While several chemotherapy options were examined in the base-case and sensitivity analyses, it should be noted that there are many other options, for example, other taxanes could be used instead of docetaxel. However, the choices in the reported analyses represent some of the extremes of acquisition cost, so assuming a similar level of efficacy for these agents, these data suggest that whichever chemotherapy is used the conclusion of this analysis will hold.

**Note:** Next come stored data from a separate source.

Carubv10003812m.g, Carubv10007973m.g, Carubv10022172m.g, Carubv10008337m.g, Carubv10004649m.g, Carubv10008127m.g, Carubv10028667m.g, Carubv10007329m.g, Carubv10026000m.g, Carubv10012446m.g, Carubv10023511m.g, Carubv10015561m.g, Carubv10018774m.g, Carubv10004464m.g, Carubv10004260m.g, Carubv10001313m.g, Carubv10017890m.g, Carubv10008236m.g, Carubv10027856m.g, Carubv10008939m.g, Carubv10021686m.g, Carubv10006965m.g, Carubv10011544m.g, Carubv10025605m.g, Carubv10014490m.g,
Carubv10022067m.g, Carubv10015066m.g, Carubv10018195m.g, Carubv10000670m.g, Carubv10017717m.g, Carubv10011563m.g, Carubv10021190m.g, Carubv10022291m.g, Carubv10011825m.g, Carubv10005188m.g, Carubv10000898m.g, Carubv10020416m.g, Carubv10006698m.g, Carubv10015350m.g, Carubv10024958m.g, Carubv10013759m.g, Carubv10007857m.g, Carubv10011224m.g, Carubv10021156m.g, Carubv10010855m.g, Carubv10006830m.g, Carubv10011615m.g, Carubv10004921m.g, Carubv10008334m.g, Carubv10015822m.g,
Carubv10012133m.g, Carubv10023565m.g, Carubv10003496m.g, Carubv10018144m.g, Carubv10022957m.g, Carubv10007028m.g, Carubv10003433m.g, Carubv10021297m.g, Carubv10002598m.g, Carubv10019356m.g, Carubv10027798m.g, Carubv10012725m.g, Carubv10028314m.g, Carubv10007478m.g, Carubv10020437m.g, Carubv10000468m.g, Carubv10007410m.g, Carubv10010824m.g, Carubv10002247m.g, Carubv10022443m.g, Carubv10017645m.g, Carubv10028702m.g, Carubv10009192m.g, Carubv10007450m.g, Carubv10024499m.g,
Carubv10002204m.g, Carubv10003278m.g, Carubv10012217m.g, Carubv10012119m.g, Carubv10001749m.g, Carubv10003887m.g, Carubv10012865m.g, Carubv10028594m.g, Carubv10013865m.g, Carubv10027066m.g, Carubv10003614m.g, Carubv10009878m.g, Carubv10006342m.g, Carubv10010431m.g, Carubv10009869m.g, Carubv10013521m.g, Carubv10019419m.g, Carubv10004491m.g, Carubv10024798m.g, Carubv10006487m.g, Carubv10025496m.g, Carubv10012789m.g, Carubv10008942m.g, Carubv10007502m.g, Carubv10003479m.g,
Carubv10015069m.g, Carubv10012385m.g, Carubv10014186m.g, Carubv10002941m.g, Carubv10007015m.g, Carubv10007755m.g, Carubv10007176m.g, Carubv10019968m.g, Carubv10001002m.g, Carubv10012500m.g, Carubv10012394m.g, Carubv10015547m.g, Carubv10004770m.g, Carubv10019063m.g, Carubv10008229m.g, Carubv10003629m.g, Carubv10005718m.g, Carubv10010656m.g, Carubv10019991m.g, Carubv10000941m.g, Carubv10018296m.g, Carubv10016517m.g, Carubv10002051m.g, Carubv10026919m.g, Carubv10008744m.g,
Carubv10007961m.g, Carubv10004017m.g, Carubv10021208m.g, Carubv10006220m.g, Carubv10017457m.g, Carubv10006195m.g, Carubv10001731m.g, Carubv10025418m.g, Carubv10010586m.g, Carubv10026948m.g, Carubv10002414m.g, Carubv10028689m.g, Carubv10019187m.g, Carubv10023232m.g, Carubv10005125m.g, Carubv10019979m.g, Carubv10011629m.g, Carubv10002081m.g, Carubv10003234m.g, Carubv10010413m.g, Carubv10001670m.g, Carubv10006790m.g, Carubv10016163m.g, Carubv10010584m.g, Carubv10014649m.g,
Carubv10013702m.g, Carubv10013483m.g, Carubv10009490m.g, Carubv10020117m.g, Carubv10011318m.g, Carubv10014583m.g, Carubv10001149m.g, Carubv10005772m.g, Carubv10019345m.g, Carubv10015865m.g, Carubv10025979m.g, Carubv10027772m.g, Carubv10016466m.g, Carubv10023005m.g, Carubv10007980m.g, Carubv10013156m.g, Carubv10021689m.g, Carubv10027565m.g, Carubv10016231m.g, Carubv10018751m.g, Carubv10023123m.g, Carubv10010175m.g, Carubv10009920m.g, Carubv10025398m.g, Carubv10025626m.g,
Carubv10009591m.g, Carubv10020374m.g, Carubv10006700m.g, Carubv10025920m.g, Carubv10027917m.g, Carubv10011518m.g, Carubv10015656m.g, Carubv10000951m.g, Carubv10002982m.g, Carubv10000628m.g, Carubv10007835m.g, Carubv10008926m.g, Carubv10011371m.g, Carubv10015375m.g, Carubv10002775m.g, Carubv10000215m.g, Carubv10026692m.g, Carubv10009467m.g, Carubv10021169m.g, Carubv10004580m.g, Carubv10011955m.g, Carubv10028423m.g, Carubv10000401m.g, Carubv10003566m.g, Carubv10003945m.g,
Carubv10019138m.g, Carubv10025297m.g, Carubv10021387m.g, Carubv10020507m.g, Carubv10019862m.g, Carubv10025749m.g, Carubv10016242m.g, Carubv10007297m.g, Carubv10015650m.g, Carubv10001902m.g, Carubv10000122m.g, Carubv10000884m.g, Carubv10011874m.g, Carubv10011935m.g, Carubv10023192m.g, Carubv10001665m.g, Carubv10005586m.g, Carubv10011987m.g, Carubv10025190m.g, Carubv10014456m.g, Carubv10011901m.g, Carubv10028441m.g, Carubv10010216m.g, Carubv10024250m.g, Carubv10024551m.g,
Carubv10027509m.g, Carubv10020713m.g, Carubv10023342m.g, Carubv10010854m.g, Carubv10013284m.g, Carubv10013806m.g, Carubv10009793m.g, Carubv10001419m.g, Carubv10013272m.g, Carubv10013877m.g, Carubv10007603m.g, Carubv10007039m.g, Carubv10026936m.g, Carubv10000197m.g, Carubv10017463m.g, Carubv10004336m.g, Carubv10014584m.g, Carubv10008254m.g, Carubv10024603m.g, Carubv10011273m.g, Carubv10019011m.g, Carubv10023934m.g, Carubv10014551m.g, Carubv10025471m.g, Carubv10010028m.g,
Carubv10003280m.g, Carubv10006302m.g, Carubv10018344m.g, Carubv10024581m.g, Carubv10009851m.g, Carubv10021804m.g, Carubv10017567m.g, Carubv10011206m.g, Carubv10012726m.g, Carubv10013984m.g, Carubv10019418m.g, Carubv10011926m.g, Carubv10017183m.g, Carubv10005191m.g, Carubv10005725m.g, Carubv10006629m.g, Carubv10018028m.g, Carubv10012099m.g, Carubv10016476m.g, Carubv10011691m.g, Carubv10007540m.g, Carubv10022345m.g, Carubv10014679m.g, Carubv10006886m.g, Carubv10002075m.g,
Carubv10009477m.g, Carubv10006466m.g, Carubv10015604m.g, Carubv10019377m.g, Carubv10024954m.g, Carubv10026965m.g, Carubv10023034m.g, Carubv10002898m.g, Carubv10007682m.g, Carubv10024473m.g, Carubv10007670m.g, Carubv10014648m.g, Carubv10021128m.g, Carubv10018388m.g, Carubv10013114m.g, Carubv10011180m.g, Carubv10003942m.g, Carubv10015334m.g, Carubv10018385m.g, Carubv10006810m.g, Carubv10008416m.g, Carubv10023428m.g, Carubv10020383m.g, Carubv10016855m.g, Carubv10013778m.g,
Carubv10014405m.g, Carubv10026071m.g, Carubv10024166m.g, Carubv10015420m.g, Carubv10007062m.g, Carubv10023695m.g, Carubv10021364m.g, Carubv10022816m.g, Carubv10021414m.g, Carubv10001756m.g, Carubv10005556m.g, Carubv10019047m.g, Carubv10021714m.g, Carubv10011546m.g, Carubv10002312m.g, Carubv10000893m.g, Carubv10026881m.g, Carubv10007635m.g, Carubv10009114m.g, Carubv10009736m.g, Carubv10002064m.g, Carubv10025143m.g, Carubv10015894m.g, Carubv10006030m.g, Carubv10015092m.g,
Carubv10007850m.g, Carubv10024530m.g, Carubv10024635m.g, Carubv10015696m.g, Carubv10018526m.g, Carubv10003828m.g, Carubv10006731m.g, Carubv10022371m.g, Carubv10019546m.g, Carubv10014107m.g, Carubv10028186m.g, Carubv10002251m.g, Carubv10012420m.g, Carubv10026061m.g, Carubv10024922m.g, Carubv10023218m.g, Carubv10014912m.g, Carubv10019459m.g, Carubv10021852m.g, Carubv10008575m.g, Carubv10001427m.g, Carubv10009047m.g, Carubv10026312m.g, Carubv10027374m.g, Carubv10007782m.g,
Carubv10016325m.g, Carubv10018516m.g, Carubv10013964m.g, Carubv10011003m.g, Carubv10017752m.g, Carubv10024181m.g, Carubv10005119m.g, Carubv10004025m.g, Carubv10007245m.g, Carubv10011002m.g, Carubv10013203m.g, Carubv10009062m.g, Carubv10007285m.g, Carubv10015716m.g, Carubv10012884m.g, Carubv10000957m.g, Carubv10016687m.g, Carubv10005283m.g, Carubv10011609m.g, Carubv10027072m.g, Carubv10002262m.g, Carubv10019828m.g, Carubv10002816m.g, Carubv10024890m.g, Carubv10027742m.g,
# Amino acid metabolism > degradation > branched-chain amino acid > isoleucine > 3-hydroxypropionate dehydrogenase

Organism: Triticum dicoccoides
Source: MapMan bin assignment (PLAZA 5.0)

Genes assigned to this bin (2):
- LOC119332183 (probable 3-hydroxyisobutyrate dehydrogenase, mitochondrial)
- LOC119339986 (probable 3-hydroxyisobutyrate dehydrogenase, mitochondrial)

Identifier: 4.2.7.7.1
Parent terms: is a Amino acid metabolism > degradation > branched-chain amino acid > isoleucine
glysoja_035516, glysoja_003502, glysoja_007861, glysoja_040180, glysoja_005583, glysoja_012092, glysoja_045717, glysoja_037634, glysoja_042931, glysoja_031176, glysoja_014863, glysoja_004253, glysoja_031143, glysoja_023577, glysoja_033354, glysoja_033247, glysoja_014111, glysoja_047956, glysoja_040706, glysoja_041560, glysoja_001988, glysoja_018353, glysoja_031831, glysoja_001425, glysoja_010418,
glysoja_033689, glysoja_014928, glysoja_003195, glysoja_032830, glysoja_020934, glysoja_000327, glysoja_041584, glysoja_013005, glysoja_027387, glysoja_046837, glysoja_049563, glysoja_023884, glysoja_038399, glysoja_042828, glysoja_042351, glysoja_005118, glysoja_008772, glysoja_004453, glysoja_047116, glysoja_010845, glysoja_017579, glysoja_020201, glysoja_002854, glysoja_031920, glysoja_033366,
glysoja_026318, glysoja_007220, glysoja_028316, glysoja_019451, glysoja_044566, glysoja_011493, glysoja_003075, glysoja_020741, glysoja_039937, glysoja_005166, glysoja_043867, glysoja_001012, glysoja_014650, glysoja_044130, glysoja_044143, glysoja_008796, glysoja_041653, glysoja_014567, glysoja_034094, glysoja_008013, glysoja_021122, glysoja_028745, glysoja_015608, glysoja_033948, glysoja_027209,
glysoja_022390, glysoja_042315, glysoja_019851, glysoja_001040, glysoja_007542, glysoja_048784, glysoja_002271, glysoja_016543, glysoja_015596, glysoja_025172, glysoja_047207, glysoja_026794, glysoja_017119, glysoja_045785, glysoja_007370, glysoja_019235, glysoja_038440, glysoja_048810, glysoja_037778, glysoja_039369, glysoja_021166
One subsystem of EMBL GEMs Herbiconiux ginsengi CGMCC 4 3491, a genome-scale metabolic model of Herbiconiux ginsengi CGMCC 4 3491: 9 reactions and 10 genes.
The model file names no subsystems; reactions are grouped by the subsystem or pathway that their identifiers have in BiGG, VMH, KEGG or MetaCyc.

1. Alanyl aminopeptidase (cys-gly), EC 3.4.13.18
   Cys-Gly + H2O → L-Cysteine + Glycine  (cytosol)
   Genes: WP_092552655.1 or WP_092555373.1

2. Sulfate adenyltransferase, EC 2.7.7.4
   ATP + GTP + H2O + Sulfate → Adenosine 5'-phosphosulfate + GDP + Phosphate + Diphosphate  (cytosol)
   Genes: WP_092548001.1

3. Adenylyl-sulfate kinase, EC 2.7.1.25
   Adenosine 5'-phosphosulfate + ATP → ADP + H+ + 3'-Phosphoadenylyl sulfate  (cytosol)
   Genes: WP_092558576.1

4. Phosphoadenylyl-sulfate reductase (thioredoxin), EC 1.8.4.8
   3'-Phosphoadenylyl sulfate + Reduced thioredoxin → 2 H+ + Adenosine 3',5'-bisphosphate + Sulfite + Oxidized thioredoxin  (cytosol)
   Genes: WP_092550350.1 or WP_092550641.1

5. 3',5'-bisphosphate nucleotidase, EC 3.1.3.7
   H2O + Adenosine 3',5'-bisphosphate → AMP + Phosphate  (cytosol)

6. Sulfite reductase  NADPH2, EC 1.8.1.2
   5 H+ + 3 Nicotinamide adenine dinucleotide phosphate - reduced + Sulfite → 3 H2O + Hydrogen sulfide + 3 Nicotinamide adenine dinucleotide phosphate  (cytosol)

7. Cysteine synthase, EC 2.5.1.65
   O-Acetyl-L-serine + Hydrogen sulfide → Acetate + L-Cysteine + H+  (cytosol)
   Genes: WP_092549316.1 or WP_092555160.1

8. Serine O-acetyltransferase, EC 2.3.1.30
   Acetyl-CoA + L-Serine ⇌ O-Acetyl-L-serine + Coenzyme A  (cytosol)
   Genes: WP_092549313.1

9. O-acetyl-L-serine sulfhydrylase, EC 2.5.1.47
   O-Acetyl-L-serine + Thiosulfate → Acetate + S-Sulfo-L-cysteine  (cytosol)
   Genes: WP_092553458.1

Genes: WP_092558576.1, WP_092552655.1, WP_092555373.1, WP_092549316.1, WP_092555160.1, WP_092550350.1, WP_092550641.1, WP_092548001.1, WP_092549313.1, WP_092553458.1

Subsystem: Cysteine Metabolism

Finally, although this analysis attempts to cover the most common sequences used in the treatment of HR+ advanced breast cancer, the complexity of the treatment and the limitations of the model mean it is inevitable that not all possible sequences will be covered. One such example is a situation where patients initially receive a chemotherapy and are then given hormonal therapy once the disease is ‘controlled’ or the maximum number of cycles is reached. These additional sequences are potentially important and should be considered areas for further research.

However, in general, this model predicts that in clinical practice approximately one-third of all HR+ advanced breast cancer patients may be eligible for fulvestrant in the United Kingdom. For these patients, the analyses suggest that the addition of fulvestrant to the treatment sequence can be considered cost effective and that fulvestrant is an economically viable additional endocrine therapy step for the UK NHS in the treatment of postmenopausal women with hormone-responsive advanced breast cancer.